IL-33–mediated tissue protection is ILC dependent. PBS or IL-33 (400 ng) was injected intraperitoneally on days 5–8 after induction of AN in BALB/c Rag2^−/− mice (PBS: n=8; IL-33: n=7) and BALB/c Rag2^−/−Il2rcg^−/− (PBS: n=8; IL-33: n=7). Mice were analyzed at day 14. (A) Representative flow cytometric analyses of leukocytes isolated from the kidney of BALB/c Rag2^−/− mice and BALB/c Rag2^−/−Il2rcg^−/− with IL-33 or PBS treatment. Plots are gated for CD45⁺ lymphocytes. Numbers indicate the percentage of cells in the gate. (B) Absolute numbers of ILC2s in the kidney of the respective groups. (C) Quantitative RT-PCR analyses of the indicated mRNA transcripts in the kidney of BALB/c Rag2^−/− mice and BALB/c Rag2^−/−Il2rcg^−/− with IL-33 or PBS treatment. (D and E) Absolute numbers of eosinophils, neutrophils, and CD11b^hiF4/80^int mononuclear phagocytes (MNP) (D), as well as histologic quantification of GR-1–positive neutrophils (E), in the respective groups. (F and G) Histopathologic quantification of glomerular damage (F) and representative photographs (G) (original magnification, ×200) of PAS-stained kidney sections. (H) Analyses of renal function parameters in the four groups. Data are representative for three independent experiments with similar results. Symbols in (B, D–F, and H) represent individual data points and the horizontal lines indicate the median.
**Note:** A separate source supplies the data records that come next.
# Nucleotide metabolism - Mycobacterium canettii CIPT 140060008
KEGG pathway mcq01232
Organism: Mycobacterium canettii CIPT 140060008 (Prokaryotes > Bacteria > Actinomycetota > Mycobacterium)
Class: Pathway map

## Deoxyribonucleotide biosynthesis, ADP/GDP/CDP/UDP => dATP/dGTP/dCTP/dUTP (module M00053, complete in this genome)
Step 1: ADP => dADP. dADP + Thioredoxin disulfide + H2O <=> Thioredoxin + ADP (R02017, EC 1.17.4.1). Catalysed by ribonucleoside-diphosphate reductase alpha chain: nrdE (BN44_60562); ribonucleoside-diphosphate reductase beta chain: nrdB (BN44_10268), nrdF (BN44_40262), nrdF (BN44_60559).
Step 2: dADP <=> dATP. ATP + dADP <=> ADP + dATP (R01137, EC 2.7.4.6). Catalysed by nucleoside-diphosphate kinase: ndkA (BN44_50428).
Step 3: New starting compound: GDP => dGDP. dGDP + Thioredoxin disulfide + H2O <=> GDP + Thioredoxin (R02019, EC 1.17.4.1). Catalysed by ribonucleoside-diphosphate reductase alpha chain: nrdE; ribonucleoside-diphosphate reductase beta chain: nrdB, nrdF.
Step 4: dGDP <=> dGTP. ATP + dGDP <=> ADP + dGTP (R01857, EC 2.7.4.6). Catalysed by nucleoside-diphosphate kinase: ndkA.
Step 5: New starting compound: CDP => dCDP. dCDP + Thioredoxin disulfide + H2O <=> Thioredoxin + CDP (R02024, EC 1.17.4.1). Catalysed by ribonucleoside-diphosphate reductase alpha chain: nrdE; ribonucleoside-diphosphate reductase beta chain: nrdB, nrdF.
Step 6: dCDP <=> dCTP. ATP + dCDP <=> ADP + dCTP (R02326, EC 2.7.4.6). Catalysed by nucleoside-diphosphate kinase: ndkA.
Step 7: New starting compound: UDP <=> dUDP. dUDP + Thioredoxin disulfide + H2O <=> Thioredoxin + UDP (R02018, EC 1.17.4.1). Catalysed by ribonucleoside-diphosphate reductase alpha chain: nrdE; ribonucleoside-diphosphate reductase beta chain: nrdB, nrdF.
Step 8: dUDP <=> dUTP. ATP + dUDP <=> ADP + dUTP (R02331, EC 2.7.4.6). Catalysed by nucleoside-diphosphate kinase: ndkA.

## Pyrimidine deoxyribonucleotide biosynthesis, UDP => dTTP (module M00938, complete in this genome)
Step 1: UDP <=> dUDP. Reaction R02018 (nrdE, nrdB, nrdF), as in step 7 of module M00053.
Step 2: dUDP <=> dUTP. Reaction R02331 (ndkA), as in step 8 of module M00053.
Step 3: dUTP => dUMP. dUTP + H2O <=> dUMP + Diphosphate (R02100, EC 3.6.1.23). Catalysed by dUTP diphosphatase: dut (BN44_60149).
Step 4: dUMP => dTMP. dUMP + 5,10-Methylenetetrahydrofolate <=> Dihydrofolate + dTMP (R02101, EC 2.1.1.45). Catalysed by thymidylate synthase: thyA (BN44_60224). Alternatively: 5,10-Methylenetetrahydrofolate + dUMP + NADPH + H+ <=> Tetrahydrofolate + dTMP + NADP+ (R06613, EC 2.1.1.148). Catalysed by thymidylate synthase (FAD): thyX (BN44_60214).
Step 5: dTMP => dTDP. ATP + dTMP <=> ADP + dTDP (R02094, EC 2.7.4.9). Catalysed by dTMP kinase: tmk (BN44_70031).
Step 6: dTDP <=> dTTP. ATP + dTDP <=> ADP + dTTP (R02093, EC 2.7.4.6). Catalysed by nucleoside-diphosphate kinase: ndkA.

## Guanine ribonucleotide biosynthesis, IMP => GDP,GTP (module M00050, complete in this genome)
Step 1: IMP => Xanthosine 5'-phosphate. IMP + NAD+ + H2O <=> Xanthosine 5'-phosphate + NADH + H+ (R01130, EC 1.1.1.205). Catalysed by IMP dehydrogenase: guaB (BN44_80069), guaB (BN44_80070).
Step 2: Xanthosine 5'-phosphate => GMP. ATP + Xanthosine 5'-phosphate + Ammonia <=> AMP + Diphosphate + GMP (R01230, EC 6.3.5.2). Catalysed by GMP synthase (glutamine-hydrolysing): guaA (BN44_80054). Alternatively: ATP + Xanthosine 5'-phosphate + L-Glutamine + H2O <=> AMP + Diphosphate + GMP + L-Glutamate (R01231, EC 6.3.5.2). Catalysed by GMP synthase (glutamine-hydrolysing): guaA.
Step 3: GMP <=> GDP. ATP + GMP <=> ADP + GDP (R00332, EC 2.7.4.8). Catalysed by guanylate kinase: gmk (BN44_11565).
Step 4: GDP <=> GTP. ATP + GDP <=> ADP + GTP (R00330, EC 2.7.4.6). Catalysed by nucleoside-diphosphate kinase: ndkA.

## Pyrimidine ribonucleotide biosynthesis, UMP => UDP/UTP,CDP/CTP (module M00052, complete in this genome)
Step 1: UMP <=> UDP. ATP + UMP <=> ADP + UDP (R00158, EC 2.7.4.22). Catalysed by uridylate kinase: pyrH (BN44_60356).
Step 2: UDP <=> UTP. ATP + UDP <=> ADP + UTP (R00156, EC 2.7.4.6). Catalysed by nucleoside-diphosphate kinase: ndkA.
Step 3: UTP => CTP. ATP + UTP + Ammonia <=> ADP + Orthophosphate + CTP (R00571, EC 6.3.4.2). Catalysed by CTP synthase: pyrG (BN44_20265). Alternatively: ATP + UTP + L-Glutamine + H2O <=> ADP + Orthophosphate + CTP + L-Glutamate (R00573, EC 6.3.4.2). Catalysed by CTP synthase: pyrG.
Step 4: CTP <=> CDP. ATP + CDP <=> ADP + CTP (R00570, EC 2.7.4.6). Catalysed by nucleoside-diphosphate kinase: ndkA.

## Adenine ribonucleotide biosynthesis, IMP => ADP,ATP (module M00049, complete in this genome)
Step 1: IMP => N6-(1,2-Dicarboxyethyl)-AMP. GTP + IMP + L-Aspartate <=> GDP + Orthophosphate + N6-(1,2-Dicarboxyethyl)-AMP (R01135, EC 6.3.4.4). Catalysed by adenylosuccinate synthase: purA (BN44_10398).
Step 2: N6-(1,2-Dicarboxyethyl)-AMP => AMP. N6-(1,2-Dicarboxyethyl)-AMP <=> Fumarate + AMP (R01083, EC 4.3.2.2). Catalysed by adenylosuccinate lyase: BN44_10849.
Step 3: AMP <=> ADP. ATP + AMP <=> 2 ADP (R00127, EC 2.7.4.3). Catalysed by adenylate kinase: adk (BN44_10811).
Step 4: ADP <=> ATP. ATP + NDP <=> ADP + Nucleoside triphosphate (R00331, EC 2.7.4.6). Catalysed by nucleoside-diphosphate kinase: ndkA.

## Further reactions
  Adenosine => Inosine. Adenosine + H2O <=> Inosine + Ammonia (R01560, EC 3.5.4.4). Catalysed by adenosine deaminase: add (BN44_70108); purine-nucleoside/S-methyl-5'-thioadenosine phosphorylase / adenosine deaminase: yfiH (BN44_50081).
  Inosine <=> Hypoxanthine. Inosine + Orthophosphate <=> Hypoxanthine + alpha-D-Ribose 1-phosphate (R01863, EC 2.4.2.1). Catalysed by purine-nucleoside phosphorylase: deoD (BN44_70099); purine-nucleoside/S-methyl-5'-thioadenosine phosphorylase / adenosine deaminase: yfiH.
  Guanosine <=> Guanine. Guanosine + Orthophosphate <=> Guanine + alpha-D-Ribose 1-phosphate (R02147, EC 2.4.2.1). Catalysed by purine-nucleoside phosphorylase: deoD; purine-nucleoside/S-methyl-5'-thioadenosine phosphorylase / adenosine deaminase: yfiH.
  Adenine <=> AMP. AMP + Diphosphate <=> Adenine + 5-Phospho-alpha-D-ribose 1-diphosphate (R00190, EC 2.4.2.7). Catalysed by adenine phosphoribosyltransferase: apt (BN44_60045).
  Hypoxanthine => IMP. IMP + Diphosphate <=> Hypoxanthine + 5-Phospho-alpha-D-ribose 1-diphosphate (R01132, EC 2.4.2.8). Catalysed by hypoxanthine phosphoribosyltransferase: hpt (BN44_120013).
  GMP => IMP. IMP + Ammonia + NADP+ <=> GMP + NADPH + H+ (R01134, EC 1.7.1.7). Catalysed by GMP reductase: guaB (BN44_40104).
  dGTP => Deoxyguanosine. dGTP + H2O <=> Deoxyguanosine + Triphosphate (R01856, EC 3.1.5.1). Catalysed by dGTPase: dgt (BN44_50310).
  Deoxyguanosine <=> Guanine. Deoxyguanosine + Orthophosphate <=> Guanine + 2-Deoxy-D-ribose 1-phosphate (R01969, EC 2.4.2.1). Catalysed by purine-nucleoside phosphorylase: deoD.
  Guanine => GMP. GMP + Diphosphate <=> Guanine + 5-Phospho-alpha-D-ribose 1-diphosphate (R01229, EC 2.4.2.8). Catalysed by hypoxanthine phosphoribosyltransferase: hpt.
  dGMP <=> dGDP. ATP + dGMP <=> ADP + dGDP (R02090, EC 2.7.4.8). Catalysed by guanylate kinase: gmk.
  Uracil => UMP. UMP + Diphosphate <=> Uracil + 5-Phospho-alpha-D-ribose 1-diphosphate (R00966, EC 2.4.2.9). Catalysed by uracil phosphoribosyltransferase: upp (BN44_70102); pyrimidine operon attenuation protein / uracil phosphoribosyltransferase: pyrR (BN44_11553).
  CMP <=> CDP. ATP + CMP <=> ADP + CDP (R00512, EC 2.7.4.25). Catalysed by CMP/dCMP kinase: cmk (BN44_20283).
  Cytidine => Uridine. Cytidine + H2O <=> Uridine + Ammonia (R01878, EC 3.5.4.5). Catalysed by cytidine deaminase: cdd (BN44_70110).
  dUMP => dUDP. ATP + dUMP <=> ADP + dUDP (R02098, EC 2.7.4.9). Catalysed by dTMP kinase: tmk.
  dCMP <=> dCDP. ATP + dCMP <=> ADP + dCDP (R01665, EC 2.7.4.25). Catalysed by CMP/dCMP kinase: cmk.
  Deoxycytidine => Deoxyuridine. Deoxycytidine + H2O <=> Deoxyuridine + Ammonia (R02485, EC 3.5.4.5). Catalysed by cytidine deaminase: cdd.
  dCTP => dUTP. dCTP + H2O <=> dUTP + Ammonia (R02325, EC 3.5.4.13). Catalysed by dCTP deaminase: dcd (BN44_10360).
  Thymidine <=> Thymine. Thymidine + Orthophosphate <=> Thymine + 2-Deoxy-D-ribose 1-phosphate (R01570, EC 2.4.2.4). Catalysed by thymidine phosphorylase: deoA (BN44_70109).
  dTTP => dTMP. dTTP + H2O <=> dTMP + Diphosphate (R11323, EC 3.6.1.9, 3.6.1.-). Catalysed by nucleoside triphosphate diphosphatase: BN44_11136; nucleoside triphosphate pyrophosphatase: BN44_70073.
  Inosine => Hypoxanthine. Inosine + H2O <=> Hypoxanthine + D-Ribose (R01770, EC 3.2.2.1). Catalysed by purine nucleosidase: iunH (BN44_80050).
  Adenosine <=> AMP. ATP + Adenosine <=> ADP + AMP (R00185, EC 2.7.1.20). Catalysed by adenosine kinase: adoK (BN44_50139).
  Adenosine => Adenine. Adenosine + H2O <=> Adenine + D-Ribose (R01245, EC 3.2.2.1). Catalysed by purine nucleosidase: iunH.
  Adenosine <=> Adenine. Adenosine + Orthophosphate <=> Adenine + alpha-D-Ribose 1-phosphate (R01561, EC 2.4.2.1). Catalysed by purine-nucleoside phosphorylase: deoD; purine-nucleoside/S-methyl-5'-thioadenosine phosphorylase / adenosine deaminase: yfiH.
  Xanthine => Xanthosine 5'-phosphate. Xanthosine 5'-phosphate + Diphosphate <=> Xanthine + 5-Phospho-alpha-D-ribose 1-diphosphate (R02142, EC 2.4.2.8). Catalysed by hypoxanthine phosphoribosyltransferase: hpt.
  Xanthosine => Xanthine. Xanthosine + H2O <=> Xanthine + D-Ribose (R02143, EC 3.2.2.1). Catalysed by purine nucleosidase: iunH.
  Xanthosine <=> Xanthine. Xanthosine + Orthophosphate <=> Xanthine + alpha-D-Ribose 1-phosphate (R02297, EC 2.4.2.1). Catalysed by purine-nucleoside phosphorylase: deoD.
  ATP => AMP. ATP + H2O <=> AMP + Diphosphate (R00087, EC 3.6.1.9). Catalysed by nucleoside triphosphate diphosphatase: BN44_11136.
  GTP => GMP. GTP + H2O <=> GMP + Diphosphate (R00426, EC 3.6.1.9). Catalysed by nucleoside triphosphate diphosphatase: BN44_11136.
  UTP => UMP. UTP + H2O <=> UMP + Diphosphate (R00662, EC 3.6.1.9, 3.6.1.-). Catalysed by nucleoside triphosphate diphosphatase: BN44_11136; nucleoside triphosphate pyrophosphatase: BN44_70073.
  CTP => CMP. CTP + H2O <=> CMP + Diphosphate (R00515, EC 3.6.1.9, 3.6.1.-). Catalysed by nucleoside triphosphate diphosphatase: BN44_11136; nucleoside triphosphate pyrophosphatase: BN44_70073.
  Guanosine => Guanine. Guanosine + H2O <=> Guanine + D-Ribose (R01677, EC 3.2.2.1). Catalysed by purine nucleosidase: iunH.
  XTP => Xanthosine 5'-phosphate. XTP + H2O <=> Xanthosine 5'-phosphate + Diphosphate (R02720, EC 3.6.1.66). Catalysed by XTP/dITP diphosphohydrolase: BN44_11507.
  dIDP <=> dITP. ATP + dIDP <=> ADP + dITP (R03530, EC 2.7.4.6). Catalysed by nucleoside-diphosphate kinase: ndkA.
  dITP => 2'-Deoxyinosine 5'-phosphate. dITP + H2O <=> 2'-Deoxyinosine 5'-phosphate + Diphosphate (R03531, EC 3.6.1.66). Catalysed by XTP/dITP diphosphohydrolase: BN44_11507.
  Deoxyinosine <=> Hypoxanthine. Deoxyinosine + Orthophosphate <=> Hypoxanthine + 2-Deoxy-D-ribose 1-phosphate (R02748, EC 2.4.2.1). Catalysed by purine-nucleoside phosphorylase: deoD.
  IDP <=> ITP. ATP + IDP <=> ADP + ITP (R00722, EC 2.7.4.6). Catalysed by nucleoside-diphosphate kinase: ndkA.
  dAMP <=> dADP. ATP + dAMP <=> ADP + dADP (R01547, EC 2.7.4.3). Catalysed by adenylate kinase: adk.
  Deoxyadenosine => Deoxyinosine. Deoxyadenosine + H2O <=> Deoxyinosine + Ammonia (R02556, EC 3.5.4.4). Catalysed by adenosine deaminase: add.
  Deoxyadenosine <=> Adenine. Deoxyadenosine + Orthophosphate <=> Adenine + 2-Deoxy-D-ribose 1-phosphate (R02557, EC 2.4.2.1). Catalysed by purine-nucleoside phosphorylase: deoD.

## Modules complete in this genome
  Adenine ribonucleotide biosynthesis, IMP => ADP,ATP (M00049)
  Guanine ribonucleotide biosynthesis, IMP => GDP,GTP (M00050)
  Pyrimidine ribonucleotide biosynthesis, UMP => UDP/UTP,CDP/CTP (M00052)
  Deoxyribonucleotide biosynthesis, ADP/GDP/CDP/UDP => dATP/dGTP/dCTP/dUTP (M00053)
  Pyrimidine deoxyribonucleotide biosynthesis, UDP => dTTP (M00938)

Symbols in (C) represent mean±SEM (*P<0.05, **P<0.01, ***P<0.001).

Figure 7.

Eosinophils are required for IL-33–mediated tissue protection. PBS or IL-33 (400 ng) was injected intraperitoneally on days 5–8 after induction of AN in ΔdblGATA mice. Mice were analyzed at day 14. (A) Representative flow cytometry plots and (B) absolute numbers of Lin⁻GATA-3⁺ ILC2s and CD11b⁺SiglecF⁺ eosinophils in the kidney of ΔdblGATA mice treated with PBS or IL-33 (n=7–8). Numbers in (A) indicate the percentage of cells in the gate. (C) Histopathologic quantification of glomerular damage and (D) analyses of renal function parameters in the two groups. Data represent one of two independent experiments with similar results. Symbols represent individual data points and the horizontal lines indicate the median. (***P<0.001).